_INSTRUCTIONS FOR THE TASK_.
Extract each line holding the word "hydroxybenzaldehyde" from the entries.

_ENTRIES SHOWN_.

SRR22360822_bin.23 (ParkinsonLab/Chicken_microbiome): toluene degradation to benzoate
Organism: an organism or community that the file does not name
8 reactions and 2 genes.

- H2O + NAD + p-Hydroxybenzaldehyde ⇌ 2 H+ + NADH + 4-Hydroxybenzoate in the cytosol. 4-hydroxybenzaldehyde:NAD+ oxidoreductase (EC 1.2.1.28), encoded by k141_61349_5976_4702. KEGG R01293; MetaNetX MNXR105209.
- H2O + NAD + Benzaldehyde ⇌ 2 H+ + NADH + Benzoate in the cytosol. Benzaldehyde:NAD+ oxidoreductase (EC 1.2.1.28), encoded by k141_61349_5976_4702. KEGG R01419, R01486; MetaNetX MNXR96365.
- NAD + 2-phenylethanol ⇌ H+ + NADH + alpha-Tolualdehyde in the cytosol. Phenylethylalcohol:NAD+ oxidoreductase (EC 1.1.1.1), encoded by k141_61349_7085_6057. KEGG R02611; MetaNetX MNXR95722.
- NAD + Tyrosol ⇌ H+ + NADH + 4-Hydroxyphenylacetaldehyde in the cytosol. 4-Hydroxyphenylethanol:NAD+ oxidoreductase (EC 1.1.1.1), encoded by k141_61349_7085_6057. KEGG R04304; MetaNetX MNXR108795.
- H2O + NADP + p-Tolualdehyde ⇌ 2 H+ + NADPH + Toluate in the cytosol. p-Methylbenzaldehyde:NADP+ oxidoreductase (EC 1.2.1.7), encoded by k141_61349_5976_4702. KEGG R05289; MetaNetX MNXR109459.
- H2O + NADP + o-Tolualdehyde ⇌ 2 H+ + NADPH + o-Toluate in the cytosol. rxn03934 (EC 1.2.1.7), encoded by k141_61349_5976_4702. KEGG R05663; MetaNetX MNXR109745.
- H2O + NADP + m-Tolualdehyde ⇌ 2 H+ + NADPH + m-toluate in the cytosol. rxn03935 (EC 1.2.1.7), encoded by k141_61349_5976_4702. KEGG R05664; MetaNetX MNXR109746.
- H2O + NAD + 3-Hydroxybenzaldehyde ⇌ 2 H+ + NADH + 3-Hydroxybenzoate in the cytosol. 3-hydroxybenzaldehyde:NAD+ oxidoreductase (EC 1.2.1.28), encoded by k141_61349_5976_4702. KEGG R07667; MetaNetX MNXR111262.

Genes: k141_61349_5976_4702, k141_61349_7085_6057
- ATP [cytosol] + H2O [cytosol] + Staphyloferrin A [cytosol] => ADP [cytosol] + H+ [cytosol] + Phosphate [cytosol] + Staphyloferrin A [extracellular space]. Siderophore Mediated Iron Acquisition: Staphyloferrin A export, encoded by k141_16_47.
- ATP [cytosol] + H2O [cytosol] + Spermidine [extracellular space] => ADP [cytosol] + H+ [cytosol] + Phosphate [cytosol] + Spermidine [cytosol]. Spermidine transport via ABC system (EC 3.6.3.31), encoded by k141_18_179 or k141_18_20 or (k141_18_20 and k141_18_22) or (k141_18_20 and k141_4_30) or (k141_18_113 and k141_18_20 and k141_18_22).
- ATP [cytosol] + H2O [cytosol] + Sucrose [periplasm] => ADP [cytosol] + H+ [cytosol] + Phosphate [cytosol] + Sucrose [cytosol]. Sucrose ABC transporter (periplasm), encoded by k141_14_22 and k141_18_179 and k141_4_36.
- Phosphoenolpyruvate [cytosol] + Sucrose [extracellular space] => Pyruvate [cytosol] + Sucrose 6-phosphate [cytosol]. Sucrose transport via PEP:Pyr PTS, encoded by k141_18_228 or k141_18_427 or (k141_18_228 and k141_18_427).
- ATP [cytosol] + H2O [cytosol] + Sulfate [extracellular space] => ADP [cytosol] + H+ [cytosol] + Phosphate [cytosol] + Sulfate [cytosol]. Sulfate transport via ABC system (EC 3.6.3.25), encoded by k141_18_251 or k141_38_29.
- Sulfur [extracellular space] <=> Sulfur [cytosol]. Sulfur diffusion, encoded by spontaneous.
- Succinate [cytosol] + L-tartrate [extracellular space] <=> Succinate [extracellular space] + L-tartrate [cytosol]. Tartrate/succinate antiporter, no gene assigned.
- ATP [cytosol] + H2O [cytosol] + Thiamin [extracellular space] => ADP [cytosol] + H+ [cytosol] + Phosphate [cytosol] + Thiamin [cytosol]. Thiamine transport via ABC system, encoded by k141_42_19.
- H+ [extracellular space] + L-Threonine [extracellular space] => H+ [cytosol] + L-Threonine [cytosol]. L threonine reversible transport via proton symport, encoded by k141_18_126.
- ATP [cytosol] + H2O [cytosol] + Trehalose [extracellular space] => ADP [cytosol] + H+ [cytosol] + Phosphate [cytosol] + Trehalose [cytosol]. Trehalose  transport via ABC system, encoded by k141_13_17 or (k141_14_22 and k141_18_178).
- Phosphoenolpyruvate [cytosol] + Trehalose [extracellular space] => Pyruvate [cytosol] + Alpha,alpha'-Trehalose 6-phosphate [cytosol]. Trehalose transport via PEP:Pyr PTS (EC 2.7.1.69), encoded by k141_18_228 or (k141_18_228 and k141_18_427).
- H+ [extracellular space] + L-Tryptophan [extracellular space] => H+ [cytosol] + L-Tryptophan [cytosol]. L tryptophan reversible transport via proton symport, encoded by k141_18_118 or k141_18_79.
- ATP [cytosol] + H2O [cytosol] + Thiosulfate [extracellular space] => ADP [cytosol] + H+ [cytosol] + Phosphate [cytosol] + Thiosulfate [cytosol]. Thiosulfate transport via ABC system (EC 3.6.3.25), encoded by k141_38_29.
- H+ [extracellular space] + L-Tyrosine [extracellular space] => H+ [cytosol] + L-Tyrosine [cytosol]. L tyrosine reversible transport via proton symport, encoded by k141_18_118 or k141_18_79.
- H+ [extracellular space] + Urate [extracellular space] => H+ [cytosol] + Urate [cytosol]. Urate permease, encoded by k141_16_152 or k141_16_86.
- H+ [extracellular space] + Uracil [extracellular space] => H+ [cytosol] + Uracil [cytosol]. Uracil transport in via proton symport, encoded by k141_16_152 or k141_38_7.
One subsystem of SRR9206025.asm1 (Gibbons-Lab/2021_microbiome_course_data), a genome-scale metabolic model of an organism or community that the file does not name: 3 reactions and 4 genes.
The model file names no subsystems; reactions are grouped by the subsystem or pathway that their identifiers have in BiGG, VMH, KEGG or MetaCyc.

- 7,8-Dihydrofolate + H+ + NADH -> NAD+ + 5,6,7,8-Tetrahydrofolate in the cytosol. Dihydrofolate reductase (NAD+) (EC 1.5.1.3), encoded by k141_114_104.
- S Aminomethyldihydrolipoylprotein CH6NS2X + 5,6,7,8-Tetrahydrofolate -> Dihydrolipolprotein H2S2X + 5,10-Methylenetetrahydrofolate + Ammonium in the cytosol. Glycine cleavage complex (EC 2.1.2.10), encoded by k141_58_133 or (k141_58_133 and k141_61_104).
- N1-(5-Phospho-D-ribosyl)glycinamide + H2O + 5,10-Methenyltetrahydrofolate -> N2-Formyl-N1-(5-phospho-D-ribosyl)glycinamide + 2 H+ + 5,6,7,8-Tetrahydrofolate in the cytosol. FGFT_1, encoded by k141_83_49.

Genes: k141_114_104, k141_83_49, k141_58_133, k141_61_104

Subsystem: One carbon pool by folate
79. serine palmitotransferase, EC 2.3.1.50
   H+ + L-serine + palmitoyl-CoA -> 3-ketosphinganine + CO2 + CoA  (endoplasmic reticulum)
   Genes: LCB1 and SAC1 and LCB2 and ORM1 and ORM2 and TSC3
   Evidence: PMID 10713067, 18296751, 2066332, 8058731
   Note: model.S(602,761) curated (PR #222)

80. 3-dehydrosphinganine reductase, EC 1.1.1.102
   3-ketosphinganine + H+ + NADPH -> NADP(+) + sphinganine  (endoplasmic reticulum)
   Genes: TSC10
   Evidence: PMID 18296751, 9804843
   Note: model.S(602,36) curated (PR #222)

81. ceramide-1 synthase (24C), EC 2.3.1.24
   sphinganine + tetracosanoyl-CoA -> ceramide-1 (C24) + CoA + H+  (endoplasmic reticulum)
   Genes: LAC1 and LAG1 and LIP1
   Evidence: PMID 11387200, 15692566, 18296751

82. ceramide-1 synthase (26C), EC 2.3.1.24
   hexacosanoyl-CoA + sphinganine -> ceramide-1 (C26) + CoA + H+  (endoplasmic reticulum)
   Genes: LAC1 and LAG1 and LIP1
   Evidence: PMID 11387200, 15692566, 18296751
   Note: MetaNetX ID curated (PR #220) | alternative MetaNetX ID MNXR110315 (PR #220)

83. phytosphingosine synthesis, EC 1.-.-.-
   H+ + NADPH + oxygen + sphinganine -> H2O + NADP(+) + phytosphingosine  (endoplasmic reticulum)
   Genes: SUR2
   Evidence: PMID 18296751, 9368039
   Note: MetaNetX ID curated (PR #220) | alternative MetaNetX ID MNXR110321 (PR #220)

84. sphingolipid long chain base kinase (sphinganine), EC 2.7.1.91
   ATP + sphinganine -> ADP + H+ + sphinganine 1-phosphate  (endoplasmic reticulum)
   Genes: LCB5 or LCB4
   Evidence: PMID 18296751, 9677363

85. sphinganine phosphate lyase, EC 4.1.2.27
   sphinganine 1-phosphate -> hexadecanal + O-phosphoethanolamine  (endoplasmic reticulum)
   Genes: DPL1
   Evidence: PMID 18296751, 9334171

86. sphingoid base-phosphate phosphatase (sphinganine 1-phosphatase), EC 3.1.3.-
   H2O + sphinganine 1-phosphate -> phosphate + sphinganine  (endoplasmic reticulum)
   Genes: LCB3 or YSR3
   Evidence: PMID 18296751, 9353337, 9419344

87. 2-Propyn-1-al:NAD+ oxidoreductase, EC 1.2.1.3
   H2O + NAD + 2-Propynal <-> 2 H+ + NADH + Propynoate  (cytoplasm)
   Genes: HFD1
   Note: added after new annotation (PR #142)

88. 3alpha,7alpha-Dihydroxy-5beta-cholestan-26-al:NAD+ oxidoreductase, EC 1.2.1.3
   H2O + NAD + 3alpha,7alpha-Dihydroxy-5beta-cholestan-26-al <-> 2 H+ + NADH + 3alpha,7alpha-Dihydroxy-5beta-cholestanate  (cytoplasm)
   Genes: HFD1
   Note: added after new annotation (PR #142)

Subsystem: Sphingolipid metabolism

_SOLUTION FOR THIS PROBLEM_.
- H2O + NAD + p-Hydroxybenzaldehyde ⇌ 2 H+ + NADH + 4-Hydroxybenzoate in the cytosol. 4-hydroxybenzaldehyde:NAD+ oxidoreductase (EC 1.2.1.28), encoded by k141_61349_5976_4702. KEGG R01293; MetaNetX MNXR105209.
- H2O + NAD + 3-Hydroxybenzaldehyde ⇌ 2 H+ + NADH + 3-Hydroxybenzoate in the cytosol. 3-hydroxybenzaldehyde:NAD+ oxidoreductase (EC 1.2.1.28), encoded by k141_61349_5976_4702. KEGG R07667; MetaNetX MNXR111262.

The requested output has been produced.